Task description ->
Repeat precisely the span of lines below that opens with the line containing "3) (3R)-3-Hydroxybutanoyl-[acyl-carrier protein]" and closes with the line containing "5) Butyryl-[acp] +", both included.

Data supplied ->
[Fatty acid biosynthesis, elongation (module M00083, complete in this genome)]
1) Acetyl-[acyl-carrier protein] + Malonyl-[acyl-carrier protein] => Acetoacetyl-[acp]. Acetyl-[acyl-carrier protein] + Malonyl-[acyl-carrier protein] <=> Acetoacetyl-[acp] + CO2 + Acyl-carrier protein (R04355, EC 2.3.1.179, 2.3.1.41). Catalysed by 3-oxoacyl-[acyl-carrier-protein] synthase I: OTEC02_14630, OTEC02_16145; 3-oxoacyl-[acyl-carrier-protein] synthase II: OTEC02_16130.
2) Acetoacetyl-[acp] => (3R)-3-Hydroxybutanoyl-[acyl-carrier protein]. (3R)-3-Hydroxybutanoyl-[acyl-carrier protein] + NADP+ <=> Acetoacetyl-[acp] + NADPH + H+ (R04533, EC 1.1.1.100). Catalysed by 3-oxoacyl-[acyl-carrier protein] reductase: OTEC02_04320, OTEC02_07165, OTEC02_08185, OTEC02_11110, OTEC02_14845, OTEC02_16135.
3) (3R)-3-Hydroxybutanoyl-[acyl-carrier protein] => But-2-enoyl-[acyl-carrier protein]. (3R)-3-Hydroxybutanoyl-[acyl-carrier protein] <=> But-2-enoyl-[acyl-carrier protein] + H2O (R04428, EC 4.2.1.59). Catalysed by 3-hydroxyacyl-[acyl-carrier-protein] dehydratase: OTEC02_07610.
4) But-2-enoyl-[acyl-carrier protein] => Butyryl-[acp]. Butyryl-[acp] + NAD+ <=> But-2-enoyl-[acyl-carrier protein] + NADH + H+ (R04429, EC 1.3.1.9). Catalysed by enoyl-[acyl-carrier protein] reductase I: OTEC02_16085. Alternatively: Butyryl-[acp] + NADP+ <=> But-2-enoyl-[acyl-carrier protein] + NADPH + H+ (R04430, EC 1.3.1.10). Catalysed by enoyl-[acyl-carrier protein] reductase I: OTEC02_16085.
5) Butyryl-[acp] + Malonyl-[acyl-carrier protein] => 3-Oxohexanoyl-[acp]. Butyryl-[acp] + Malonyl-[acyl-carrier protein] <=> 3-Oxohexanoyl-[acp] + CO2 + Acyl-carrier protein (R04952, EC 2.3.1.179, 2.3.1.41). Catalysed by 3-oxoacyl-[acyl-carrier-protein] synthase I: OTEC02_14630, OTEC02_16145; 3-oxoacyl-[acyl-carrier-protein] synthase II: OTEC02_16130.
6) 3-Oxohexanoyl-[acp] => (3R)-3-Hydroxyhexanoyl-[acyl-carrier protein]. (3R)-3-Hydroxyhexanoyl-[acyl-carrier protein] + NADP+ <=> 3-Oxohexanoyl-[acp] + NADPH + H+ (R04953, EC 1.1.1.100). Catalysed by 3-oxoacyl-[acyl-carrier protein] reductase: OTEC02_04320, OTEC02_07165, OTEC02_08185, OTEC02_11110, OTEC02_14845, OTEC02_16135.
7) (3R)-3-Hydroxyhexanoyl-[acyl-carrier protein] => trans-Hex-2-enoyl-[acp]. (3R)-3-Hydroxyhexanoyl-[acyl-carrier protein] <=> trans-Hex-2-enoyl-[acp] + H2O (R04954, EC 4.2.1.59). Catalysed by 3-hydroxyacyl-[acyl-carrier-protein] dehydratase: OTEC02_07610.
8) trans-Hex-2-enoyl-[acp] => Hexanoyl-[acp]. Hexanoyl-[acp] + NAD+ <=> trans-Hex-2-enoyl-[acp] + NADH + H+ (R04955, EC 1.3.1.9). Catalysed by enoyl-[acyl-carrier protein] reductase I: OTEC02_16085. Alternatively: Hexanoyl-[acp] + NADP+ <=> trans-Hex-2-enoyl-[acp] + NADPH + H+ (R04956, EC 1.3.1.10). Catalysed by enoyl-[acyl-carrier protein] reductase I: OTEC02_16085.
9) Hexanoyl-[acp] + Malonyl-[acyl-carrier protein] => 3-Oxooctanoyl-[acp]. Hexanoyl-[acp] + Malonyl-[acyl-carrier protein] <=> 3-Oxooctanoyl-[acp] + CO2 + Acyl-carrier protein (R04957, EC 2.3.1.179, 2.3.1.41). Catalysed by 3-oxoacyl-[acyl-carrier-protein] synthase I: OTEC02_14630, OTEC02_16145; 3-oxoacyl-[acyl-carrier-protein] synthase II: OTEC02_16130.
10) 3-Oxooctanoyl-[acp] => (3R)-3-Hydroxyoctanoyl-[acyl-carrier protein]. (3R)-3-Hydroxyoctanoyl-[acyl-carrier protein] + NADP+ <=> 3-Oxooctanoyl-[acp] + NADPH + H+ (R04536, EC 1.1.1.100). Catalysed by 3-oxoacyl-[acyl-carrier protein] reductase: OTEC02_04320, OTEC02_07165, OTEC02_08185, OTEC02_11110, OTEC02_14845, OTEC02_16135.
11) (3R)-3-Hydroxyoctanoyl-[acyl-carrier protein] => trans-Oct-2-enoyl-[acp]. (3R)-3-Hydroxyoctanoyl-[acyl-carrier protein] <=> trans-Oct-2-enoyl-[acp] + H2O (R04537, EC 4.2.1.59). Catalysed by 3-hydroxyacyl-[acyl-carrier-protein] dehydratase: OTEC02_07610.
12) trans-Oct-2-enoyl-[acp] => Octanoyl-[acp]. Octanoyl-[acp] + NAD+ <=> trans-Oct-2-enoyl-[acp] + NADH + H+ (R04958, EC 1.3.1.9). Catalysed by enoyl-[acyl-carrier protein] reductase I: OTEC02_16085. Alternatively: Octanoyl-[acp] + NADP+ <=> trans-Oct-2-enoyl-[acp] + NADPH + H+ (R04959, EC 1.3.1.10). Catalysed by enoyl-[acyl-carrier protein] reductase I: OTEC02_16085.
13) Octanoyl-[acp] + Malonyl-[acyl-carrier protein] => 3-Oxodecanoyl-[acp]. Octanoyl-[acp] + Malonyl-[acyl-carrier protein] <=> 3-Oxodecanoyl-[acp] + CO2 + Acyl-carrier protein (R04960, EC 2.3.1.179, 2.3.1.41). Catalysed by 3-oxoacyl-[acyl-carrier-protein] synthase I: OTEC02_14630, OTEC02_16145; 3-oxoacyl-[acyl-carrier-protein] synthase II: OTEC02_16130.
14) 3-Oxodecanoyl-[acp] => (3R)-3-Hydroxydecanoyl-[acyl-carrier protein]. (3R)-3-Hydroxydecanoyl-[acyl-carrier protein] + NADP+ <=> 3-Oxodecanoyl-[acp] + NADPH (R04534, EC 1.1.1.100). Catalysed by 3-oxoacyl-[acyl-carrier protein] reductase: OTEC02_04320, OTEC02_07165, OTEC02_08185, OTEC02_11110, OTEC02_14845, OTEC02_16135.
15) (3R)-3-Hydroxydecanoyl-[acyl-carrier protein] => trans-Dec-2-enoyl-[acp]. (3R)-3-Hydroxydecanoyl-[acyl-carrier protein] <=> trans-Dec-2-enoyl-[acp] + H2O (R04535, EC 4.2.1.59). Catalysed by 3-hydroxyacyl-[acyl-carrier-protein] dehydratase: OTEC02_07610.
16) trans-Dec-2-enoyl-[acp] => Decanoyl-[acp]. Decanoyl-[acp] + NAD+ <=> trans-Dec-2-enoyl-[acp] + NADH + H+ (R04961, EC 1.3.1.9). Catalysed by enoyl-[acyl-carrier protein] reductase I: OTEC02_16085. Alternatively: Decanoyl-[acp] + NADP+ <=> trans-Dec-2-enoyl-[acp] + NADPH + H+ (R04962, EC 1.3.1.10). Catalysed by enoyl-[acyl-carrier protein] reductase I: OTEC02_16085.
17) Decanoyl-[acp] + Malonyl-[acyl-carrier protein] => 3-Oxododecanoyl-[acp]. Decanoyl-[acp] + Malonyl-[acyl-carrier protein] <=> 3-Oxododecanoyl-[acp] + CO2 + Acyl-carrier protein (R04963, EC 2.3.1.179, 2.3.1.41). Catalysed by 3-oxoacyl-[acyl-carrier-protein] synthase I: OTEC02_14630, OTEC02_16145; 3-oxoacyl-[acyl-carrier-protein] synthase II: OTEC02_16130.
18) 3-Oxododecanoyl-[acp] => (3R)-3-Hydroxydodecanoyl-[acyl-carrier protein]. (3R)-3-Hydroxydodecanoyl-[acyl-carrier protein] + NADP+ <=> 3-Oxododecanoyl-[acp] + NADPH + H+ (R04964, EC 1.1.1.100). Catalysed by 3-oxoacyl-[acyl-carrier protein] reductase: OTEC02_04320, OTEC02_07165, OTEC02_08185, OTEC02_11110, OTEC02_14845, OTEC02_16135.
19) (3R)-3-Hydroxydodecanoyl-[acyl-carrier protein] => trans-Dodec-2-enoyl-[acp]. (3R)-3-Hydroxydodecanoyl-[acyl-carrier protein] <=> trans-Dodec-2-enoyl-[acp] + H2O (R04965, EC 4.2.1.59). Catalysed by 3-hydroxyacyl-[acyl-carrier-protein] dehydratase: OTEC02_07610.
20) trans-Dodec-2-enoyl-[acp] => Dodecanoyl-[acyl-carrier protein]. Dodecanoyl-[acyl-carrier protein] + NAD+ <=> trans-Dodec-2-enoyl-[acp] + NADH + H+ (R04724, EC 1.3.1.9). Catalysed by enoyl-[acyl-carrier protein] reductase I: OTEC02_16085. Alternatively: Dodecanoyl-[acyl-carrier protein] + NADP+ <=> trans-Dodec-2-enoyl-[acp] + NADPH + H+ (R04725, EC 1.3.1.10). Catalysed by enoyl-[acyl-carrier protein] reductase I: OTEC02_16085.
21) Dodecanoyl-[acyl-carrier protein] + Malonyl-[acyl-carrier protein] => 3-Oxotetradecanoyl-[acp]. Dodecanoyl-[acyl-carrier protein] + Malonyl-[acyl-carrier protein] <=> 3-Oxotetradecanoyl-[acp] + CO2 + Acyl-carrier protein (R04726, EC 2.3.1.179, 2.3.1.41). Catalysed by 3-oxoacyl-[acyl-carrier-protein] synthase I: OTEC02_14630, OTEC02_16145; 3-oxoacyl-[acyl-carrier-protein] synthase II: OTEC02_16130.
22) 3-Oxotetradecanoyl-[acp] => (3R)-3-Hydroxytetradecanoyl-[acyl-carrier protein]. (3R)-3-Hydroxytetradecanoyl-[acyl-carrier protein] + NADP+ <=> 3-Oxotetradecanoyl-[acp] + NADPH + H+ (R04566, EC 1.1.1.100). Catalysed by 3-oxoacyl-[acyl-carrier protein] reductase: OTEC02_04320, OTEC02_07165, OTEC02_08185, OTEC02_11110, OTEC02_14845, OTEC02_16135.
23) (3R)-3-Hydroxytetradecanoyl-[acyl-carrier protein] => trans-Tetradec-2-enoyl-[acp]. (3R)-3-Hydroxytetradecanoyl-[acyl-carrier protein] <=> trans-Tetradec-2-enoyl-[acp] + H2O (R04568, EC 4.2.1.59). Catalysed by 3-hydroxyacyl-[acyl-carrier-protein] dehydratase: OTEC02_07610.
24) trans-Tetradec-2-enoyl-[acp] => Tetradecanoyl-[acp]. Tetradecanoyl-[acp] + NAD+ <=> trans-Tetradec-2-enoyl-[acp] + NADH + H+ (R04966, EC 1.3.1.9). Catalysed by enoyl-[acyl-carrier protein] reductase I: OTEC02_16085. Alternatively: Tetradecanoyl-[acp] + NADP+ <=> trans-Tetradec-2-enoyl-[acp] + NADPH + H+ (R04967, EC 1.3.1.10). Catalysed by enoyl-[acyl-carrier protein] reductase I: OTEC02_16085.
25) Tetradecanoyl-[acp] + Malonyl-[acyl-carrier protein] => 3-Oxohexadecanoyl-[acp]. Tetradecanoyl-[acp] + Malonyl-[acyl-carrier protein] <=> 3-Oxohexadecanoyl-[acp] + CO2 + Acyl-carrier protein (R04968, EC 2.3.1.179, 2.3.1.41). Catalysed by 3-oxoacyl-[acyl-carrier-protein] synthase I: OTEC02_14630, OTEC02_16145; 3-oxoacyl-[acyl-carrier-protein] synthase II: OTEC02_16130.
26) 3-Oxohexadecanoyl-[acp] => (3R)-3-Hydroxypalmitoyl-[acyl-carrier protein]. (3R)-3-Hydroxypalmitoyl-[acyl-carrier protein] + NADP+ <=> 3-Oxohexadecanoyl-[acp] + NADPH + H+ (R04543, EC 1.1.1.100). Catalysed by 3-oxoacyl-[acyl-carrier protein] reductase: OTEC02_04320, OTEC02_07165, OTEC02_08185, OTEC02_11110, OTEC02_14845, OTEC02_16135.
27) (3R)-3-Hydroxypalmitoyl-[acyl-carrier protein] => trans-Hexadec-2-enoyl-[acp]. (3R)-3-Hydroxypalmitoyl-[acyl-carrier protein] <=> trans-Hexadec-2-enoyl-[acp] + H2O (R04544, EC 4.2.1.59). Catalysed by 3-hydroxyacyl-[acyl-carrier-protein] dehydratase: OTEC02_07610.
28) trans-Hexadec-2-enoyl-[acp] => Hexadecanoyl-[acp]. Hexadecanoyl-[acp] + NAD+ <=> trans-Hexadec-2-enoyl-[acp] + NADH + H+ (R04969, EC 1.3.1.9). Catalysed by enoyl-[acyl-carrier protein] reductase I: OTEC02_16085. Alternatively: Hexadecanoyl-[acp] + NADP+ <=> trans-Hexadec-2-enoyl-[acp] + NADPH + H+ (R04970, EC 1.3.1.10). Catalysed by enoyl-[acyl-carrier protein] reductase I: OTEC02_16085.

Response to this task ->
3) (3R)-3-Hydroxybutanoyl-[acyl-carrier protein] => But-2-enoyl-[acyl-carrier protein]. (3R)-3-Hydroxybutanoyl-[acyl-carrier protein] <=> But-2-enoyl-[acyl-carrier protein] + H2O (R04428, EC 4.2.1.59). Catalysed by 3-hydroxyacyl-[acyl-carrier-protein] dehydratase: OTEC02_07610.
4) But-2-enoyl-[acyl-carrier protein] => Butyryl-[acp]. Butyryl-[acp] + NAD+ <=> But-2-enoyl-[acyl-carrier protein] + NADH + H+ (R04429, EC 1.3.1.9). Catalysed by enoyl-[acyl-carrier protein] reductase I: OTEC02_16085. Alternatively: Butyryl-[acp] + NADP+ <=> But-2-enoyl-[acyl-carrier protein] + NADPH + H+ (R04430, EC 1.3.1.10). Catalysed by enoyl-[acyl-carrier protein] reductase I: OTEC02_16085.
5) Butyryl-[acp] + Malonyl-[acyl-carrier protein] => 3-Oxohexanoyl-[acp]. Butyryl-[acp] + Malonyl-[acyl-carrier protein] <=> 3-Oxohexanoyl-[acp] + CO2 + Acyl-carrier protein (R04952, EC 2.3.1.179, 2.3.1.41). Catalysed by 3-oxoacyl-[acyl-carrier-protein] synthase I: OTEC02_14630, OTEC02_16145; 3-oxoacyl-[acyl-carrier-protein] synthase II: OTEC02_16130.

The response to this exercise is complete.